## [Work request]
Quote the entries below from the line with "Propanoate metabolism in" through the line with "3. ATP:propanoate phosphotransferase, EC", both ends included, and only those lines.
◇ ◇ ◇ ◇ ◇ ◇ ◇
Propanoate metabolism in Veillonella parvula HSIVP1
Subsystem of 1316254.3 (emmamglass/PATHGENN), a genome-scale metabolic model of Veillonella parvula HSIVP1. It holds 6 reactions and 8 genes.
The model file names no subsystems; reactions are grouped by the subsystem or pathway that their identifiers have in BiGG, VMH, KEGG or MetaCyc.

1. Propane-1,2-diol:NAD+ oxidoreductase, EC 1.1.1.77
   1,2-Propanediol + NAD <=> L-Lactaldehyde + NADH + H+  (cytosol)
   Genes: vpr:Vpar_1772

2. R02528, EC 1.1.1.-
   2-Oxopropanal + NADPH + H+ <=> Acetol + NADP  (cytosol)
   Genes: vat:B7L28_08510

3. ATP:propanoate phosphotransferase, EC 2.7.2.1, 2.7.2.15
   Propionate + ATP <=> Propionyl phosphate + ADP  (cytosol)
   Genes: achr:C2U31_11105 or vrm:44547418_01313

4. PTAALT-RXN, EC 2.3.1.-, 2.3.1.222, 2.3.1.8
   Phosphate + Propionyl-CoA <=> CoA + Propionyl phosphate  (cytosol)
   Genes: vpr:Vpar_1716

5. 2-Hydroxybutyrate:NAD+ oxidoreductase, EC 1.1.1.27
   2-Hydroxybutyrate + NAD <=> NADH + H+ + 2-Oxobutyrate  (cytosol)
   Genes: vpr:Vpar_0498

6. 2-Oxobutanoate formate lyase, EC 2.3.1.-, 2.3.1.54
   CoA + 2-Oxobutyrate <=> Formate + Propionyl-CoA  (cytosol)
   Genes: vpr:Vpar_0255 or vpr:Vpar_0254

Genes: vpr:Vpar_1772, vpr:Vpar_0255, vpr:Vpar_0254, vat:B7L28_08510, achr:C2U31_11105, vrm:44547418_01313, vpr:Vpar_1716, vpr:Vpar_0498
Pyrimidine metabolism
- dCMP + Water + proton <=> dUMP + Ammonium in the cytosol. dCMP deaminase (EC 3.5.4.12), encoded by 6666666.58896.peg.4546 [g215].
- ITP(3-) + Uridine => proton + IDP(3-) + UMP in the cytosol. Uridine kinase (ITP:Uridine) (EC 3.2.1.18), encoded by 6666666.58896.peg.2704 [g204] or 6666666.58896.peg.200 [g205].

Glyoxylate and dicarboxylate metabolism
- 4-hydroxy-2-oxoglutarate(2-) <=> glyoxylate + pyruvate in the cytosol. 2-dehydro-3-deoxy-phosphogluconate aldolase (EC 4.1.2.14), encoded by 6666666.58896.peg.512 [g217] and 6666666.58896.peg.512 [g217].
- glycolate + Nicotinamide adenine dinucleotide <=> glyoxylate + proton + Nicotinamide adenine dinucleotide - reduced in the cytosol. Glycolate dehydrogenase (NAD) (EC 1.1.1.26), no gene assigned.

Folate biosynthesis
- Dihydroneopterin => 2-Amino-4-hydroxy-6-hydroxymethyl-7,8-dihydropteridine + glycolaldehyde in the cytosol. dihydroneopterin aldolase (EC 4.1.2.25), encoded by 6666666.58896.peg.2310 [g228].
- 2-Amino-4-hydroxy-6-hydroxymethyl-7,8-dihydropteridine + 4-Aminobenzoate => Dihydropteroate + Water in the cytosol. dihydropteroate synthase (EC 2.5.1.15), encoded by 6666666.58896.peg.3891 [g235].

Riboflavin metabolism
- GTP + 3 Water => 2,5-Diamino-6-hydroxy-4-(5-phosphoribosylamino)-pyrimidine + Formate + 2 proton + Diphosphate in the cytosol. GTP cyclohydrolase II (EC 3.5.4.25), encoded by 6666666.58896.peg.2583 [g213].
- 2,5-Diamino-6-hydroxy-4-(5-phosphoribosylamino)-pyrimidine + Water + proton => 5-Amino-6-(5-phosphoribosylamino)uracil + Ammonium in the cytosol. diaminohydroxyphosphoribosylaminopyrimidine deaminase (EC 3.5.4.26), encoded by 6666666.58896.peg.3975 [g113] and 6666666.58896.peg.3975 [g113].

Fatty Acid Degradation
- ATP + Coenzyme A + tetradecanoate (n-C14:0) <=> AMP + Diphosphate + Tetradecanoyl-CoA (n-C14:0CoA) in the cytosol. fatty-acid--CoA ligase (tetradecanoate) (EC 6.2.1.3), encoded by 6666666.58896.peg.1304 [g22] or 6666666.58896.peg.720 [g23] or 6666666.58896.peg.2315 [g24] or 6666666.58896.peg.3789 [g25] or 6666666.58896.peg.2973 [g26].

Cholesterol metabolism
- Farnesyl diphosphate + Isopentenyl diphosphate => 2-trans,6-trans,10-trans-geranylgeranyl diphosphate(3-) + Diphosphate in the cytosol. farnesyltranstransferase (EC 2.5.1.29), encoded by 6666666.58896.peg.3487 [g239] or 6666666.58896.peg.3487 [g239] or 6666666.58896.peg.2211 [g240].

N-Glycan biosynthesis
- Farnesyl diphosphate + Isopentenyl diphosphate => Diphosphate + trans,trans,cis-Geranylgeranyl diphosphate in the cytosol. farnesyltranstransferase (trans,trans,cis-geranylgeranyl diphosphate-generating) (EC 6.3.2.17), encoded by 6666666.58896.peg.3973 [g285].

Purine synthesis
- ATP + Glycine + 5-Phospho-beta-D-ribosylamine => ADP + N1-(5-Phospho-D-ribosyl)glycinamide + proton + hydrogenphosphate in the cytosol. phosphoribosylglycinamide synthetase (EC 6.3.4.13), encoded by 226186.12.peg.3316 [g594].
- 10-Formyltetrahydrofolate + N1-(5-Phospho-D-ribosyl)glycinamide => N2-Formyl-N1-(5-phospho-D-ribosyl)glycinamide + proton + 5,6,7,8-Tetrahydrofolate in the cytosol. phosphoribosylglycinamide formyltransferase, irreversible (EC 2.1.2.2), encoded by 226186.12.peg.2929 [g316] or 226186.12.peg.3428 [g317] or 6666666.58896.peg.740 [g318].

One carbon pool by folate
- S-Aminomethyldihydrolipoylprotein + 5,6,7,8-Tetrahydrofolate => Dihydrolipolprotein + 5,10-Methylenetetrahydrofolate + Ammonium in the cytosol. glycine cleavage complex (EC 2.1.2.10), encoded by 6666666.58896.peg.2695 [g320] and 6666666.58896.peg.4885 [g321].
◇ ◇ ◇ ◇ ◇ ◇ ◇
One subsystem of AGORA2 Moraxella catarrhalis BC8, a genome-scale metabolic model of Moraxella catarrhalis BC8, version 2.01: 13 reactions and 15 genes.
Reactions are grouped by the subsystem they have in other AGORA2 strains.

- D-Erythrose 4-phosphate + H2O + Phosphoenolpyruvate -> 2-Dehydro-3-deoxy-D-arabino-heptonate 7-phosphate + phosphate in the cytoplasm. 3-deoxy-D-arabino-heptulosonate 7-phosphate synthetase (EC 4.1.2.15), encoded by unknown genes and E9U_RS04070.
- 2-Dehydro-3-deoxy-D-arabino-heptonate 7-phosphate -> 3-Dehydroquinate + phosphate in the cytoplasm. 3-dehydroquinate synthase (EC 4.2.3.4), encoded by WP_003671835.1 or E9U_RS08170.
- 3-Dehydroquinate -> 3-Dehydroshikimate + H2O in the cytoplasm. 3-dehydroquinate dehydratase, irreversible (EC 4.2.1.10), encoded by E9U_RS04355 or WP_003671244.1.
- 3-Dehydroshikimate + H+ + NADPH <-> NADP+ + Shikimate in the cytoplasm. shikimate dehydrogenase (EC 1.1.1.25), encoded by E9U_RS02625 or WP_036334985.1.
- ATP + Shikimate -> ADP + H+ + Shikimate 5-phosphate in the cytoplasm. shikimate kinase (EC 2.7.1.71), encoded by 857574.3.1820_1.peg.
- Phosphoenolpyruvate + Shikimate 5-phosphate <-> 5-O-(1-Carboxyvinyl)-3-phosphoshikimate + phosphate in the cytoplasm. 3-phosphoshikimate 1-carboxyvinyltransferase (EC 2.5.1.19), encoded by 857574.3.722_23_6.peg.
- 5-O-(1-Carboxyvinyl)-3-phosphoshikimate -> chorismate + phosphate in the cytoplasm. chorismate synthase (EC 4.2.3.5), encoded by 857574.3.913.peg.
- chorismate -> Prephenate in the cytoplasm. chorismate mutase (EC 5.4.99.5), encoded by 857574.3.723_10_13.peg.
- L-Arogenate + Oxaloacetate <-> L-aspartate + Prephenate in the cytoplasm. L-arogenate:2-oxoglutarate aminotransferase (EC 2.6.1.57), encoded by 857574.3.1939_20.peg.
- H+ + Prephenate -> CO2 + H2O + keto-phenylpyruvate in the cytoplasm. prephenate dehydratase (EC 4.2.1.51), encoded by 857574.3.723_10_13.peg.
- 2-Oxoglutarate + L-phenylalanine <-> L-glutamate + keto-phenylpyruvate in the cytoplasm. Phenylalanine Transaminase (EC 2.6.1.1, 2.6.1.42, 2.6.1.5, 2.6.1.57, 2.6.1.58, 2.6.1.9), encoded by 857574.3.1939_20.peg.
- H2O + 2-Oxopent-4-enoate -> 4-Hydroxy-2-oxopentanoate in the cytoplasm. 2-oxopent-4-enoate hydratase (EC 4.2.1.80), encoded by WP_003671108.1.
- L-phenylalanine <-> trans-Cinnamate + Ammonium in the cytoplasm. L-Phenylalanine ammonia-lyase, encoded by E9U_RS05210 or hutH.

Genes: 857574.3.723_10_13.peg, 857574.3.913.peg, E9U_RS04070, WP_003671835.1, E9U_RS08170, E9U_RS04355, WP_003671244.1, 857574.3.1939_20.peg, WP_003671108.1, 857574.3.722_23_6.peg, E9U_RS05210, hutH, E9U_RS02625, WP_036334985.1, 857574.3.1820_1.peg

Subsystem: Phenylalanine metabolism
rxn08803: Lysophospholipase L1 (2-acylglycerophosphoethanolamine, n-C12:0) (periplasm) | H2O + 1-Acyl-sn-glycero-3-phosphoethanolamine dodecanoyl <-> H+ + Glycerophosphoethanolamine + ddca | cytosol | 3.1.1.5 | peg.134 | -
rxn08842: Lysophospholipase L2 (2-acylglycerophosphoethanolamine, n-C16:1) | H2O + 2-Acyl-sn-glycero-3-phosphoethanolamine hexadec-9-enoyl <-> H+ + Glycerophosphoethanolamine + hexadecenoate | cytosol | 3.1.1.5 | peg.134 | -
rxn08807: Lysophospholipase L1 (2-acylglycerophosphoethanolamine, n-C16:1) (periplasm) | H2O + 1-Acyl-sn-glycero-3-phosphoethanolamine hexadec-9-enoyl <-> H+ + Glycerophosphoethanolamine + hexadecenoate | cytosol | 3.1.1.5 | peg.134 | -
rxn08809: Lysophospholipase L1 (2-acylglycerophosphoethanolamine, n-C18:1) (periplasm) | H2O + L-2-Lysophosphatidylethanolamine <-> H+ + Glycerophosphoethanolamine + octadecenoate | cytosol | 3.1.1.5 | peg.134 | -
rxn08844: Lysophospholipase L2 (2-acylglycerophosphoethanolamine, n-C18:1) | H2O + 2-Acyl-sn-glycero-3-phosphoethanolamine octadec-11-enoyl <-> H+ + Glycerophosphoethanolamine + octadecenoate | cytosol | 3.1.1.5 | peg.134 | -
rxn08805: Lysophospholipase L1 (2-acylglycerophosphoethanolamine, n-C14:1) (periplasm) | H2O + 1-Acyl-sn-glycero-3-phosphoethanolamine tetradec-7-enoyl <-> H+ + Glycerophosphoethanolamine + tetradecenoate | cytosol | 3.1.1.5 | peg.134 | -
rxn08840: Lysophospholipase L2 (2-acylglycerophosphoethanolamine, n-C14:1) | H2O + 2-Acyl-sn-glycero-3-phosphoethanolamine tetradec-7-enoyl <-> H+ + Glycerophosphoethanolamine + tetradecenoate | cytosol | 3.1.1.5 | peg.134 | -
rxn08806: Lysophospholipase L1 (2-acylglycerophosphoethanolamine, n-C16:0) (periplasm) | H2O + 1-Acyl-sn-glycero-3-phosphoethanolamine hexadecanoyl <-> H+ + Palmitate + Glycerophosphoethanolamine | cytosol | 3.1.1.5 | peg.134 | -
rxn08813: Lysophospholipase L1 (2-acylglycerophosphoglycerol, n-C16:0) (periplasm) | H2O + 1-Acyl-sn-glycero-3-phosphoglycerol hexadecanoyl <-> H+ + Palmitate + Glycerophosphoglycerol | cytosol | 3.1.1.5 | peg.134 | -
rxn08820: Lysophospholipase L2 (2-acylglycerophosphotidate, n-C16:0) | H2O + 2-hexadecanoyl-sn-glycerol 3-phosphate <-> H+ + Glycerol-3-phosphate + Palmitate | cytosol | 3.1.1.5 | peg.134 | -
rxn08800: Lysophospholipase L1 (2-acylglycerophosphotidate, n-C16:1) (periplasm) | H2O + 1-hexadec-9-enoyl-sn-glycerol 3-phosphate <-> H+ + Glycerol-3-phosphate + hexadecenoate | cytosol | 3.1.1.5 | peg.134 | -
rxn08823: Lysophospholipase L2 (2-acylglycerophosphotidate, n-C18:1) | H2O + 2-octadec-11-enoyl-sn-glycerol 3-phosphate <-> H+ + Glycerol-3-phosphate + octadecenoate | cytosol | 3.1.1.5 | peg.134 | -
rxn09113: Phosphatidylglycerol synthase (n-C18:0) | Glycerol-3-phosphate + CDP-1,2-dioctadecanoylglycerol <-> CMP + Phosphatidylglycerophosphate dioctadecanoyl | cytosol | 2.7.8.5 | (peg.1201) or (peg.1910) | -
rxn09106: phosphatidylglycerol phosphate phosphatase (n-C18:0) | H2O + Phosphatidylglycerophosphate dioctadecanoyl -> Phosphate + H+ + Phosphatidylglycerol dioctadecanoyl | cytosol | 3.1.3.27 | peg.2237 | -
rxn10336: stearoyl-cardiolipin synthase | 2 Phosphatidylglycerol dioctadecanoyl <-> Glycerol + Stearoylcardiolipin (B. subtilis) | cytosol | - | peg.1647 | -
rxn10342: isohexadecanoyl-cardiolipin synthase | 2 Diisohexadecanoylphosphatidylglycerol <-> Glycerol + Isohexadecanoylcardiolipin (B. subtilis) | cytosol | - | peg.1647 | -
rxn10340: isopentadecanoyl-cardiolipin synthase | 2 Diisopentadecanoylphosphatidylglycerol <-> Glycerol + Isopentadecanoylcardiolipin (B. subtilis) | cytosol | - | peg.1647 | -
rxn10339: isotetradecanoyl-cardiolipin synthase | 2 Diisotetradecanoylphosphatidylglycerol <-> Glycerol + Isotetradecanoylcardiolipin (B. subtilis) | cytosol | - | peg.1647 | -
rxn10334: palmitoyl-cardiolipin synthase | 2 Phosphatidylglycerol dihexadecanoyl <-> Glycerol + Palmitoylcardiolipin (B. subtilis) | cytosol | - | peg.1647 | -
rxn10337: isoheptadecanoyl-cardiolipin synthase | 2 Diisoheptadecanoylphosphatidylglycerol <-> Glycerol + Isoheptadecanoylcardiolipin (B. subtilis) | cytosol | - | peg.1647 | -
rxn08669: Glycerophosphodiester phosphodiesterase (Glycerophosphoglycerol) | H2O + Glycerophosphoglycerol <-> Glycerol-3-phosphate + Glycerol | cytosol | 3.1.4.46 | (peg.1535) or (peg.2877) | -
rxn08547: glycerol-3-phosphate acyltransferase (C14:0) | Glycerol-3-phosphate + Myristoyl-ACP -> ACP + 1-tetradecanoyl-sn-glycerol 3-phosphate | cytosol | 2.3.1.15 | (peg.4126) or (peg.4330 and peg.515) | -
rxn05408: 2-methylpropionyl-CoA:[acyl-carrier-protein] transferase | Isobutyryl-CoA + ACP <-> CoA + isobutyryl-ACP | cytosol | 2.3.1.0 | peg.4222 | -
◇ ◇ ◇ ◇ ◇ ◇ ◇
## [Task solution]
Propanoate metabolism in Veillonella parvula HSIVP1
Subsystem of 1316254.3 (emmamglass/PATHGENN), a genome-scale metabolic model of Veillonella parvula HSIVP1. It holds 6 reactions and 8 genes.
The model file names no subsystems; reactions are grouped by the subsystem or pathway that their identifiers have in BiGG, VMH, KEGG or MetaCyc.

1. Propane-1,2-diol:NAD+ oxidoreductase, EC 1.1.1.77
   1,2-Propanediol + NAD <=> L-Lactaldehyde + NADH + H+  (cytosol)
   Genes: vpr:Vpar_1772

2. R02528, EC 1.1.1.-
   2-Oxopropanal + NADPH + H+ <=> Acetol + NADP  (cytosol)
   Genes: vat:B7L28_08510

3. ATP:propanoate phosphotransferase, EC 2.7.2.1, 2.7.2.15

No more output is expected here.